Por la Dra. Celia Chaín Navarro, Catedrática de Biblioteconomía y Documentación

El fondo Kati es posiblemente la colección documental mas importante que ha perdurado a lo largo de siglos, cuya trascendencia rebasa fronteras nacionales, religiosas y culturales. Sus manuscritos cuentan de primera mano una parte de la historia moderna de España y de Francia, de la costa africana, de los intercambios en el Mediterráneo y de los reinos del desierto del Sahara. Se inició en Toledo, y en ella sus fondos se enriquecieron considerablemente. Para salvarla, sus dueños tuvieron que exiliarse en 1468, utilizando el mar como vía de escape cruzaron las montañas africanas y terminaron estableciéndose en Mali, en Tombuctú, la ciudad que durante la Edad Media presumía de contar con 51 bibliotecas.

Esta colección es tan importante que los expertos la comparan con la Genizah del Cairo y los manuscritos del Mar Muerto.

Uno de los manuscritos

Uno de los manuscritos del fondo Kati

El devenir de la Biblioteca

Esta historia sabe a mar y a arena del desierto, a héroes anónimos que lucharon por cumplir una misión. Cuenta un pasado común, de pueblos del Mediterráneo y de reinos africanos. De descendientes de reyes godos cuyo legado mas importante era una imponente colección de manuscritos en hebreo, castellano y árabe. También de exilio forzoso porque la intolerancia y la envidia pudieron mas que la cultura y la convivencia. Como la gran biblioteca de Alejandría sufrió persecución y estuvo a punto de ser aniquilada, pero a diferencia de aquella, el fondo Kati, la mítica y desconocida biblioteca andalusí, con casi 13000 manuscritos, se ha salvado.

Una de las miles de ilustraciones

Una de las miles de ilustraciones de la Biblioteca de Tombuctú

Pero es que aparte de la relevancia de la colección, muchos de los ejemplares tienen notas escritas a mano en los márgenes, con la historia del lugar o con textos de la historia de Al-Ándalus, que coexisten junto a la escritura original.
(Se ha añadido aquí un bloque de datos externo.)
55. phosphopentomutase (y000907), EC 5.4.2.2, 5.4.2.7
   alpha-D-ribose 1-phosphate <=> ribose-5-phosphate  (cytoplasm)
   Genes: YALI0E02090g or YALI0E02244g
   Note: Reaction included due to orthology and bidirectional BLAST with S. cerevisiae gene, added by getModelFromHomology

56. pyruvate dehydrogenase (y000961), EC 1.2.4.1, 1.8.1.4, 2.3.1.12
   coenzyme A + NAD + pyruvate => acetyl-CoA + carbon dioxide + NADH  (mitochondrion)
   Genes: YALI0E27005g and YALI0F20702g and YALI0D20768g and YALI0B09845g and YALI0D23683g
   Evidence: PMID 8433986
   KEGG R00209
   Note: Reaction included due to orthology and bidirectional BLAST with S. cerevisiae gene, added by getModelFromHomology, manual curated grRules

57. tetrahydrofolate aminomethyltransferase (y001030), EC 1.4.4.2, 1.8.1.4, 2.1.2.10
   5,10-methenyl-THF + H2O => 5-formyltetrahydrofolic acid + H+  (mitochondrion)
   Genes: YALI0E00242g and YALI0F02849g and YALI0D20768g and YALI0A09856g
   Note: Reaction included due to orthology and bidirectional BLAST with S. cerevisiae gene, added by getModelFromHomology, manual curated grRules

58. UDPglucose 4-epimerase (y001070), EC 5.1.3.2, 5.1.3.3
   UDP-D-glucose <=> UDP-D-galactose  (cytoplasm)
   Genes: YALI0E26829g
   Note: Reaction included due to orthology and bidirectional BLAST with S. cerevisiae gene, added by getModelFromHomology

59. glycine-cleavage complex (lipoamide) (y000504), EC 1.4.4.2, 1.8.1.4, 2.1.2.10
   H+ + L-glycine + lipoamide => carbon dioxide + S(8)-aminomethyldihydrolipoamide  (mitochondrion)
   Genes: YALI0E00242g and YALI0F02849g and YALI0D20768g and YALI0A09856g
   Note: Reaction included due to orthology and bidirectional BLAST with S. cerevisiae gene, added by getModelFromHomology, manual curated grRules

60. glycine-cleavage system (lipoamide) (y000509), EC 1.4.4.2, 1.8.1.4, 2.1.2.10
   S(8)-aminomethyldihydrolipoamide + THF => 5,10-methylenetetrahydrofolate + ammonium + dihydrolipoamide  (mitochondrion)
   Genes: YALI0E00242g and YALI0F02849g and YALI0D20768g and YALI0A09856g
   Note: Reaction included due to orthology and bidirectional BLAST with S. cerevisiae gene, added by getModelFromHomology, manual curated grRules

61. glycine-cleavage complex (lipoamide) (y000505), EC 1.2.4.2, 1.4.4.2, 1.8.1.4, 2.1.2.10, 2.3.1.61
   dihydrolipoamide + NAD => H+ + lipoamide + NADH  (mitochondrion)
   Genes: YALI0E00242g and YALI0F02849g and YALI0D20768g and YALI0A09856g
   KEGG R01698
   Note: Reaction included due to orthology and bidirectional BLAST with S. cerevisiae gene, added by getModelFromHomology, manual curated grRules

62. oxoglutarate dehydrogenase (lipoamide) (y000832), EC 1.2.4.2, 1.8.1.4, 2.3.1.61
   2-oxoglutarate + H+ + lipoamide => carbon dioxide + S(8)-succinyldihydrolipoamide  (mitochondrion)
   Genes: YALI0E16929g and YALI0D20768g and YALI0E33517g
   Evidence: PMID 10224250
   Note: Reaction included due to bidirectional BLAST with S. cerevisiae gene, added by getModelFromHomology

63. oxoglutarate dehydrogenase (dihydrolipoamide S-succinyltransferase) (y000831), EC 1.2.4.2, 1.8.1.4, 2.3.1.61
   coenzyme A + S(8)-succinyldihydrolipoamide => dihydrolipoamide + succinyl-CoA  (mitochondrion)
   Genes: YALI0E16929g and YALI0D20768g and YALI0E33517g
   Evidence: PMID 2178788
   Note: Reaction included due to bidirectional BLAST with S. cerevisiae gene, added by getModelFromHomology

Además, cada manuscrito tiene su propia historia: quién lo compró, dónde, cuál fue su precio o cómo se convirtió en un regalo de alguien.

Una hoja con anotaciones marginales

Una hoja con anotaciones marginales (Fondo Kati)

Frente a la barbarie que últimamente corroe a nuestra sociedad, podemos enorgullecernos de que algunos de nuestros antepasados lucharon por mantener un legado de incalculable valor: las muestras inequívocas de nuestra historia común, la señas de una identidad que compartimos, el sueño del Al-Ándalus.

Toledo visigodo

Los protectores de este fondo han acumulado en sus venas sangre del norte y del este de Europa, porque son descendientes de los reyes visigodos, que se establecieron en Hispania durante siglos, cuando la tolerancia distinguía a la Península, y en especial a Toledo, como foco de cultura y civilización, a pesar de que en ella convivían confesos de las tres grandes religiones del libro (cristianos, judíos y musulmanes).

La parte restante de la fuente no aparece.